Nota adicional: que felicidade ver que a súmula 13, aquela das algemas, é cumprida religiosamente em nosso país. (ver fotos do branco da foto acima sendo conduzido à delegacia).

sexta-feira, 20 de maio de 2011

O que vem de Madrid?



A foto acima é de anteontem. Trata-se de uma manifestação popular na Porta do Sol, em Madrid. O povo está indo para as ruas, manifestar seu descontentamento com as coisas que estão aí.

Movimento que passa ao largo dos partidos políticos, cada vez mais incapazes de servirem de canais de encaminhamentos das necessidades e reivindicações da sociedade, ensimesmados em suas pautas exclusivas de obtenção e manutenção no/do poder.

Com desemprego superando os 20%, os espanhóis não aguentam mais. Vamos acompanhar atentamente o que vai rolar por lá.

DSK e Aécio




O acontecimento desta semana que mais se destacou foi a prisão do chefão do FMI, acusado de tentativa de estupro. Quem poderia imaginar que uma coisa dessas poderia suceder?

Evidentemente não vou aqui prejulgar Strauss-Kahn. Todos são inocentes até sentença condenatória, este é nosso credo. Mas, direito é uma coisa, política é outra. DSK era pré-candidato favorito às eleições em seu país, a França. Se o tempo do direito é lento e precavido, o tempo da política no mundo atual é o da instantaneidade. Ele já não manda mais no FMI e não tem condições de tentar derrotar Sarkozy.

Há aqui uma lição a ser apreendida por quem quer se meter com a vida pública. A mulher de César, além de ser séria, tem que parecer séria, diz o vetusto ditado. O que faz com que DSK seja abatido no tempo da política é a verossimilhança das acusações que agora pesam sobre ele. Choveram relatos de que sempre foi mulherengo e até mesmo violento com mulheres. Aí, meu amigo, bau-bau...

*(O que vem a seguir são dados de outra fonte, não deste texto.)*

429. MR00114[d]
   All-Amines + S-Adenosyl-L-Methionine ⇌ A-Methylated-Amine + Adenosyl-Homo-Cys  (d)
   Genes: ss1 or GRMZM2G140179 or ss1 or GRMZM2G043980 or ss1 or GRMZM2G092497 or ss1 or GRMZM2G113400 or ss1 or GRMZM2G000124 or ss1 or GRMZM2G340447 or ss1 or GRMZM2G111224 or ss1 or GRMZM2G434696 or ss1 or GRMZM2G113640 or ss1 or GRMZM2G099630 or ss1 or GRMZM2G149865 or ss1 or GRMZM2G454789 or ss1 or GRMZM2G158170 or ss1 or GRMZM2G137366 or ss1 or GRMZM2G180458 or ss1 or GRMZM2G145008 or ss1 or GRMZM2G524711 or ss1 or GRMZM2G074208 or ss1 or GRMZM5G846399 or ss1 or GRMZM2G116526 or ss1 or GRMZM2G016546 or GRMZM2G140179 or GRMZM2G043980 or GRMZM2G140179 or GRMZM2G092497 or GRMZM2G140179 or GRMZM2G113400 or GRMZM2G140179 or GRMZM2G000124 or GRMZM2G140179 or GRMZM2G340447 or GRMZM2G140179 or GRMZM2G111224 or GRMZM2G140179 or GRMZM2G434696 or GRMZM2G140179 or GRMZM2G113640 or GRMZM2G140179 or GRMZM2G099630 or GRMZM2G140179 or GRMZM2G149865 or GRMZM2G140179 or GRMZM2G454789 or GRMZM2G140179 or GRMZM2G158170 or GRMZM2G140179 or GRMZM2G137366 or GRMZM2G140179 or GRMZM2G180458 or GRMZM2G140179 or GRMZM2G145008 or GRMZM2G140179 or GRMZM2G524711 or GRMZM2G140179 or GRMZM2G074208 or GRMZM2G140179 or GRMZM5G846399 or GRMZM2G140179 or GRMZM2G116526 or GRMZM2G140179 or GRMZM2G016546 or GRMZM2G043980 or GRMZM2G092497 or GRMZM2G043980 or GRMZM2G113400 or GRMZM2G043980 or GRMZM2G000124 or GRMZM2G043980 or GRMZM2G340447 or GRMZM2G043980 or GRMZM2G111224 or GRMZM2G043980 or GRMZM2G434696 or GRMZM2G043980 or GRMZM2G113640 or GRMZM2G043980 or GRMZM2G099630 or GRMZM2G043980 or GRMZM2G149865 or GRMZM2G043980 or GRMZM2G454789 or GRMZM2G043980 or GRMZM2G158170 or GRMZM2G043980 or GRMZM2G137366 or GRMZM2G043980 or GRMZM2G180458 or GRMZM2G043980 or GRMZM2G145008 or GRMZM2G043980 or GRMZM2G524711 or GRMZM2G043980 or GRMZM2G074208 or GRMZM2G043980 or GRMZM5G846399 or GRMZM2G043980 or GRMZM2G116526 or GRMZM2G043980 or GRMZM2G016546 or GRMZM2G092497 or GRMZM2G113400 or GRMZM2G092497 or GRMZM2G000124 or GRMZM2G092497 or GRMZM2G340447 or GRMZM2G092497 or GRMZM2G111224 or GRMZM2G092497 or GRMZM2G434696 or GRMZM2G092497 or GRMZM2G113640 or GRMZM2G092497 or GRMZM2G099630 or GRMZM2G092497 or GRMZM2G149865 or GRMZM2G092497 or GRMZM2G454789 or GRMZM2G092497 or GRMZM2G158170 or GRMZM2G092497 or GRMZM2G137366 or GRMZM2G092497 or GRMZM2G180458 or GRMZM2G092497 or GRMZM2G145008 or GRMZM2G092497 or GRMZM2G524711 or GRMZM2G092497 or GRMZM2G074208 or GRMZM2G092497 or GRMZM5G846399 or GRMZM2G092497 or GRMZM2G116526 or GRMZM2G092497 or GRMZM2G016546 or GRMZM2G113400 or GRMZM2G000124 or GRMZM2G113400 or GRMZM2G340447 or GRMZM2G113400 or GRMZM2G111224 or GRMZM2G113400 or GRMZM2G434696 or GRMZM2G113400 or GRMZM2G113640 or GRMZM2G113400 or GRMZM2G099630 or GRMZM2G113400 or GRMZM2G149865 or GRMZM2G113400 or GRMZM2G454789 or GRMZM2G113400 or GRMZM2G158170 or GRMZM2G113400 or GRMZM2G137366 or GRMZM2G113400 or GRMZM2G180458 or GRMZM2G113400 or GRMZM2G145008 or GRMZM2G113400 or GRMZM2G524711 or GRMZM2G113400 or GRMZM2G074208 or GRMZM2G113400 or GRMZM5G846399 or GRMZM2G113400 or GRMZM2G116526 or GRMZM2G113400 or GRMZM2G016546 or GRMZM2G000124 or GRMZM2G340447 or GRMZM2G000124 or GRMZM2G111224 or GRMZM2G000124 or GRMZM2G434696 or GRMZM2G000124 or GRMZM2G113640 or GRMZM2G000124 or GRMZM2G099630 or GRMZM2G000124 or GRMZM2G149865 or GRMZM2G000124 or GRMZM2G454789 or GRMZM2G000124 or GRMZM2G158170 or GRMZM2G000124 or GRMZM2G137366 or GRMZM2G000124 or GRMZM2G180458 or GRMZM2G000124 or GRMZM2G145008 or GRMZM2G000124 or GRMZM2G524711 or GRMZM2G000124 or GRMZM2G074208 or GRMZM2G000124 or GRMZM5G846399 or GRMZM2G000124 or GRMZM2G116526 or GRMZM2G000124 or GRMZM2G016546 or GRMZM2G340447 or GRMZM2G111224 or GRMZM2G340447 or GRMZM2G434696 or GRMZM2G340447 or GRMZM2G113640 or GRMZM2G340447 or GRMZM2G099630 or GRMZM2G340447 or GRMZM2G149865 or GRMZM2G340447 or GRMZM2G454789 or GRMZM2G340447 or GRMZM2G158170 or GRMZM2G340447 or GRMZM2G137366 or GRMZM2G340447 or GRMZM2G180458 or GRMZM2G340447 or GRMZM2G145008 or GRMZM2G340447 or GRMZM2G524711 or GRMZM2G340447 or GRMZM2G074208 or GRMZM2G340447 or GRMZM5G846399 or GRMZM2G340447 or GRMZM2G116526 or GRMZM2G340447 or GRMZM2G016546 or GRMZM2G111224 or GRMZM2G434696 or GRMZM2G111224 or GRMZM2G113640 or GRMZM2G111224 or GRMZM2G099630 or GRMZM2G111224 or GRMZM2G149865 or GRMZM2G111224 or GRMZM2G454789 or GRMZM2G111224 or GRMZM2G158170 or GRMZM2G111224 or GRMZM2G137366 or GRMZM2G111224 or GRMZM2G180458 or GRMZM2G111224 or GRMZM2G145008 or GRMZM2G111224 or GRMZM2G524711 or GRMZM2G111224 or GRMZM2G074208 or GRMZM2G111224 or GRMZM5G846399 or GRMZM2G111224 or GRMZM2G116526 or GRMZM2G111224 or GRMZM2G016546 or GRMZM2G434696 or GRMZM2G113640 or GRMZM2G434696 or GRMZM2G099630 or GRMZM2G434696 or GRMZM2G149865 or GRMZM2G434696 or GRMZM2G454789 or GRMZM2G434696 or GRMZM2G158170 or GRMZM2G434696 or GRMZM2G137366 or GRMZM2G434696 or GRMZM2G180458 or GRMZM2G434696 or GRMZM2G145008 or GRMZM2G434696 or GRMZM2G524711 or GRMZM2G434696 or GRMZM2G074208 or GRMZM2G434696 or GRMZM5G846399 or GRMZM2G434696 or GRMZM2G116526 or GRMZM2G434696 or GRMZM2G016546 or GRMZM2G113640 or GRMZM2G099630 or GRMZM2G113640 or GRMZM2G149865 or GRMZM2G113640 or GRMZM2G454789 or GRMZM2G113640 or GRMZM2G158170 or GRMZM2G113640 or GRMZM2G137366 or GRMZM2G113640 or GRMZM2G180458 or GRMZM2G113640 or GRMZM2G145008 or GRMZM2G113640 or GRMZM2G524711 or GRMZM2G113640 or GRMZM2G074208 or GRMZM2G113640 or GRMZM5G846399 or GRMZM2G113640 or GRMZM2G116526 or GRMZM2G113640 or GRMZM2G016546 or GRMZM2G099630 or GRMZM2G149865 or GRMZM2G099630 or GRMZM2G454789 or GRMZM2G099630 or GRMZM2G158170 or GRMZM2G099630 or GRMZM2G137366 or GRMZM2G099630 or GRMZM2G180458 or GRMZM2G099630 or GRMZM2G145008 or GRMZM2G099630 or GRMZM2G524711 or GRMZM2G099630 or GRMZM2G074208 or GRMZM2G099630 or GRMZM5G846399 or GRMZM2G099630 or GRMZM2G116526 or GRMZM2G099630 or GRMZM2G016546 or GRMZM2G149865 or GRMZM2G454789 or GRMZM2G149865 or GRMZM2G158170 or GRMZM2G149865 or GRMZM2G137366 or GRMZM2G149865 or GRMZM2G180458 or GRMZM2G149865 or GRMZM2G145008 or GRMZM2G149865 or GRMZM2G524711 or GRMZM2G149865 or GRMZM2G074208 or GRMZM2G149865 or GRMZM5G846399 or GRMZM2G149865 or GRMZM2G116526 or GRMZM2G149865 or GRMZM2G016546 or GRMZM2G454789 or GRMZM2G158170 or GRMZM2G454789 or GRMZM2G137366 or GRMZM2G454789 or GRMZM2G180458 or GRMZM2G454789 or GRMZM2G145008 or GRMZM2G454789 or GRMZM2G524711 or GRMZM2G454789 or GRMZM2G074208 or GRMZM2G454789 or GRMZM5G846399 or GRMZM2G454789 or GRMZM2G116526 or GRMZM2G454789 or GRMZM2G016546 or GRMZM2G158170 or GRMZM2G137366 or GRMZM2G158170 or GRMZM2G180458 or GRMZM2G158170 or GRMZM2G145008 or GRMZM2G158170 or GRMZM2G524711 or GRMZM2G158170 or GRMZM2G074208 or GRMZM2G158170 or GRMZM5G846399 or GRMZM2G158170 or GRMZM2G116526 or GRMZM2G158170 or GRMZM2G016546 or GRMZM2G137366 or GRMZM2G180458 or GRMZM2G137366 or GRMZM2G145008 or GRMZM2G137366 or GRMZM2G524711 or GRMZM2G137366 or GRMZM2G074208 or GRMZM2G137366 or GRMZM5G846399 or GRMZM2G137366 or GRMZM2G116526 or GRMZM2G137366 or GRMZM2G016546 or GRMZM2G180458 or GRMZM2G145008 or GRMZM2G180458 or GRMZM2G524711 or GRMZM2G180458 or GRMZM2G074208 or GRMZM2G180458 or GRMZM5G846399 or GRMZM2G180458 or GRMZM2G116526 or GRMZM2G180458 or GRMZM2G016546 or GRMZM2G145008 or GRMZM2G524711 or GRMZM2G145008 or GRMZM2G074208 or GRMZM2G145008 or GRMZM5G846399 or GRMZM2G145008 or GRMZM2G116526 or GRMZM2G145008 or GRMZM2G016546 or GRMZM2G524711 or GRMZM2G074208 or GRMZM2G524711 or GRMZM5G846399 or GRMZM2G524711 or GRMZM2G116526 or GRMZM2G524711 or GRMZM2G016546 or GRMZM2G074208 or GRMZM5G846399 or GRMZM2G074208 or GRMZM2G116526 or GRMZM2G074208 or GRMZM2G016546 or GRMZM5G846399 or GRMZM2G116526 or GRMZM5G846399 or GRMZM2G016546 or GRMZM2G116526 or GRMZM2G016546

O que ocorreu com DSK me faz lembrar nosso presidenciável tucano, Aécio Neves. Há três semanas pego com carteira vencida e se negando a fazer o bafometro numa blitz no Rio. Basta botar o nome dele no "google imagens" e logo aparecem fotos dele, recorrentemente com diversas mulheres bonitas, não raro em trajes de banho (como na foto acima).

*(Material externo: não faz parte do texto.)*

84. CDP 4 dehydro 6 deoxyglucose reductase (CDP4D6DGLCRx)
   H+ + NADH + CDP-4-dehydro-6-deoxy-D-glucose -> H2O + NAD+ + CDP-4-dehydro-3-6-dideoxy-D-glucose  (cytosol)

85. CDP abequose synthase (CDPABEQS)
   H+ + NADH + CDP-4-dehydro-3-6-dideoxy-D-glucose -> NAD+ + CDP-abequose  (cytosol)

86. Glucose-1-phosphate thymidylyltransferase (G1PTT), EC 2.7.7.24
   DTTP + D-Glucose 1-phosphate + H+ -> DTDPglucose + Diphosphate  (cytosol)
   Genes: NZ_AAXA02000010_1_177 or NZ_AAXA02000010_1_184

87. DTDPglucose 4,6-dehydratase (TDPGDH), EC 4.2.1.46
   DTDPglucose -> DTDP-4-dehydro-6-deoxy-D-glucose + H2O  (cytosol)
   Genes: NZ_AAXA02000010_1_176 or NZ_AAXA02000010_1_183

88. DTDP-4-dehydrorhamnose 3,5-epimerase (TDPDRE), EC 5.1.3.13
   DTDP-4-dehydro-6-deoxy-D-glucose -> DTDP-4-dehydro-6-deoxy-L-mannose  (cytosol)
   Genes: NZ_AAXA02000010_1_174

89. DTDP-4-dehydrorhamnose reductase (TDPDRR), EC 1.1.1.133
   DTDP-4-dehydro-6-deoxy-L-mannose + H+ + NADPH -> DTDP-L-rhamnose + NADP+  (cytosol)
   Genes: NZ_AAXA02000010_1_175

90. UTP-glucose-1-phosphate uridylyltransferase (irreversible) (GALUi), EC 2.7.7.9
   D-Glucose 1-phosphate + H+ + UTP -> Diphosphate + UDPglucose  (cytosol)
   Genes: NZ_AAXA02000010_1_201

91. UDPglucose 6-dehydrogenase (UDPGD), EC 1.1.1.22
   H2O + 2 NAD+ + UDPglucose -> 3 H+ + 2 NADH + UDP-D-glucuronate  (cytosol)

92. GDP-mannose mannosyl hydrolase (GDPMNH)
   GDP-D-mannose + H2O -> GDP + H+ + D-Mannose  (cytosol)
   Genes: NZ_AAXA02000013_1_61

93. Glutamine-fructose-6-phosphate transaminase (GF6PTA), EC 2.6.1.16
   D-Fructose 6-phosphate + L-Glutamine -> D-Glucosamine 6-phosphate + L-Glutamate  (cytosol)
   Genes: NZ_AAXA02000016_1_133

94. Phosphoglucosamine mutase (PGAMT), EC 5.4.2.10
   D-Glucosamine 1-phosphate <-> D-Glucosamine 6-phosphate  (cytosol)
   Genes: NZ_AAXA02000015_1_353

95. Glutamate racemase (GLUR), EC 5.1.1.3
   D-Glutamate <-> L-Glutamate  (cytosol)
   Genes: NZ_AAXA02000006_1_48

96. Murein D,D-carboxypeptidase (murein5p3p) (periplasm) (MDDCP5ex), EC 3.4.16.4
   H2O + Two linked disacharide pentapeptide and tripeptide murein units (uncrosslinked, middle of chain) -> D-Alanine + Two linked disacharide tetrapeptide and tripeptide murein units (uncrosslinked, middle of chain)  (extracellular space)
   Genes: NZ_AAXA02000003_1_62 or NZ_AAXA02000013_1_125

97. Murein polymerizing transglycosylase (MPTGex)
   2 Undecaprenyl-diphospho-N-acetylmuramoyl-(N-acetylglucosamine)-L-ala-D-glu-meso-2,6-diaminopimeloyl-D-ala-D-ala -> 2 H+ + Two linked disacharide pentapeptide murein units (uncrosslinked, middle of chain) + 2 Undecaprenyl diphosphate  (extracellular space)
   Genes: NZ_AAXA02000009_1_155

98. Murein crosslinking transpeptidase 1A:(A2pm->D-ala) (periplasm) (MCTP1Aex)
   Two linked disacharide pentapeptide murein units (uncrosslinked, middle of chain) -> D-Alanine + Two disacharide linked murein units, pentapeptide crosslinked tetrapeptide (A2pm->D-ala) (middle of chain)  (extracellular space)
   Genes: NZ_AAXA02000009_1_155 or NZ_AAXA02000013_1_120

99. Murein D,D-carboxypeptidase (murein5px4p) (periplasm) (MDDCP1ex), EC 3.4.16.4
   H2O + Two disacharide linked murein units, pentapeptide crosslinked tetrapeptide (A2pm->D-ala) (middle of chain) -> D-Alanine + Two disacharide linked murein units, tetrapeptide corsslinked tetrapeptide (A2pm->D-ala) (middle of chain)  (extracellular space)
   Genes: NZ_AAXA02000003_1_62 or NZ_AAXA02000013_1_125

100. Murein crosslinking transpeptidase 1B:(A2pm->A2pm) (periplasm) (MCTP1Bex)
   Two linked disacharide pentapeptide murein units (uncrosslinked, middle of chain) -> D-Alanyl-D-alanine + Two disacharide linked murein units, pentapeptide corsslinked tripeptide (A2pm->A2pm) (middle of chain)  (extracellular space)
   Genes: NZ_AAXA02000009_1_155

101. Murein D,D-carboxypeptidase (murein5p5p) (periplasm) (MDDCP3ex), EC 3.4.16.4
   H2O + Two linked disacharide pentapeptide murein units (uncrosslinked, middle of chain) -> D-Alanine + Two linked disacharide pentapeptide and tetrapeptide murein units (uncrosslinked, middle of chain)  (extracellular space)
   Genes: NZ_AAXA02000003_1_62 or NZ_AAXA02000013_1_125

102. Murein D,D-carboxypeptidase (murein5p4p) (periplasm) (MDDCP4ex), EC 3.4.16.4
   H2O + Two linked disacharide pentapeptide and tetrapeptide murein units (uncrosslinked, middle of chain) -> D-Alanine + Two linked disacharide tetrapeptide murein units (uncrosslinked, middle of chain)  (extracellular space)
   Genes: NZ_AAXA02000003_1_62 or NZ_AAXA02000013_1_125

103. Murein polymerizing transglycosylase 2 (three linked units) (MPTG2ex)
   Two linked disacharide pentapeptide murein units (uncrosslinked, middle of chain) + Undecaprenyl-diphospho-N-acetylmuramoyl-(N-acetylglucosamine)-L-ala-D-glu-meso-2,6-diaminopimeloyl-D-ala-D-ala -> H+ + Three linked disacharide pentapeptide murein units (uncrosslinked, middle of chain) + Undecaprenyl diphosphate  (extracellular space)
   Genes: NZ_AAXA02000009_1_155

104. Murein crosslinking transpeptidase 1A:(A2pm->D-ala) (periplasm) (MCTP2Aex)
   Three linked disacharide pentapeptide murein units (uncrosslinked, middle of chain) -> 2 D-Alanine + Three disacharide linked murein units (pentapeptide crosslinked tetrapeptide (A2pm->D-ala) tetrapeptide corsslinked tetrapeptide (A2pm->D-ala)) (middle of chain)  (extracellular space)
   Genes: NZ_AAXA02000009_1_155 or NZ_AAXA02000013_1_120

105. Murein D,D-carboxypeptidase (murein5px4px4p) (periplasm) (MDDCP2ex), EC 3.4.16.4
   H2O + Three disacharide linked murein units (pentapeptide crosslinked tetrapeptide (A2pm->D-ala) tetrapeptide corsslinked tetrapeptide (A2pm->D-ala)) (middle of chain) -> D-Alanine + Three disacharide linked murein units (tetrapeptide crosslinked tetrapeptide (A2pm->D-ala) & tetrapeptide corsslinked tetrapeptide (A2pm->D-ala)) (middle of chain)  (extracellular space)
   Genes: NZ_AAXA02000003_1_62 or NZ_AAXA02000013_1_125

106. Undecaprenyl-diphosphatase (periplasm) (UDCPDPex)
   H2O + Undecaprenyl diphosphate -> H+ + Phosphate + Undecaprenyl phosphate  (extracellular space)
   Genes: NZ_AAXA02000012_1_85

107. O-antigen Acetyl-Transferase (OACT)
   Acetyl-CoA + Undecaprenyl diphosphate galactose-rhamnose-mannose-abequose -> CoA + Undecaprenyl diphosphate galactose-rhamnose-mannose-abequose-acetyl  (cytosol)

108. Undecaprenyl-diphosphatase (UDCPDP)
   H2O + Undecaprenyl diphosphate -> H+ + Phosphate + Undecaprenyl phosphate  (cytosol)
   Genes: NZ_AAXA02000012_1_45 or NZ_AAXA02000012_1_85

109. Undecaprenyl phosphate 4-amino-4-deoxy L-arabinose synthase (UPLA4NT)
   Undecaprenyl phosphate + Uridine 5''-diphospho-{beta}-4-deoxy-4-amino-L-arabinose -> Undecaprenyl phosphate-4-amino-4-deoxy-L-arabinose + UDP  (cytosol)
   Genes: NZ_AAXA02000008_1_23

Genes: NZ_AAXA02000014_1_37, NZ_AAXA02000005_1_15, NZ_AAXA02000014_1_34, NZ_AAXA02000014_1_30, NZ_AAXA02000014_1_35, NZ_AAXA02000014_1_64, NZ_AAXA02000014_1_32, NZ_AAXA02000013_1_274, NZ_AAXA02000009_1_162, NZ_AAXA02000015_1_40, NZ_AAXA02000013_1_216, NZ_AAXA02000010_1_177, NZ_AAXA02000010_1_184, NZ_AAXA02000010_1_201, NZ_AAXA02000013_1_61, NZ_AAXA02000016_1_133, NZ_AAXA02000006_1_48, NZ_AAXA02000009_1_155, NZ_AAXA02000013_1_120, NZ_AAXA02000003_1_62, NZ_AAXA02000013_1_125, NZ_AAXA02000010_1_112, NZ_AAXA02000015_1_353, NZ_AAXA02000010_1_174, NZ_AAXA02000010_1_175, NZ_AAXA02000010_1_176, NZ_AAXA02000010_1_183, NZ_AAXA02000015_1_254, NZ_AAXA02000011_1_93, NZ_AAXA02000015_1_586, NZ_AAXA02000010_1_110, NZ_AAXA02000015_1_647, NZ_AAXA02000011_1_118, NZ_AAXA02000012_1_45, NZ_AAXA02000012_1_85, NZ_AAXA02000014_1_63, NZ_AAXA02000008_1_23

Vejam bem, meu argumento não é moralista, longe de mim. Cada um que tenha sua vida como lhe aprouver. Mas, quem entra na vida pública, tem que saber que há um preço a pagar. A aspiração de Aécio é muito grande para ele continuar levando uma vida de "plaiboy". Se não amadurecer na vida pessoal nos próximos anos, pode suceder-lhe algo como o ocorrido com DSK.

Lembro-me agora do ocorrido com Eliot Spitzer, governador de Nova York, há uns dois anos apenas. Tendo se notabilizado como promotor no combate às redes de prostituição, não aguentou quando veio a publico ser ele um cliente assíduo dos serviços da profissão mais antiga do mundo.

Seu sucessor, no ato de posse, evitou qualquer problema: saiu dizendo para todo mundo ouvir que já traíra sua esposa e já fora traído! Esvaziou quem tentaria liquidá-lo de saída.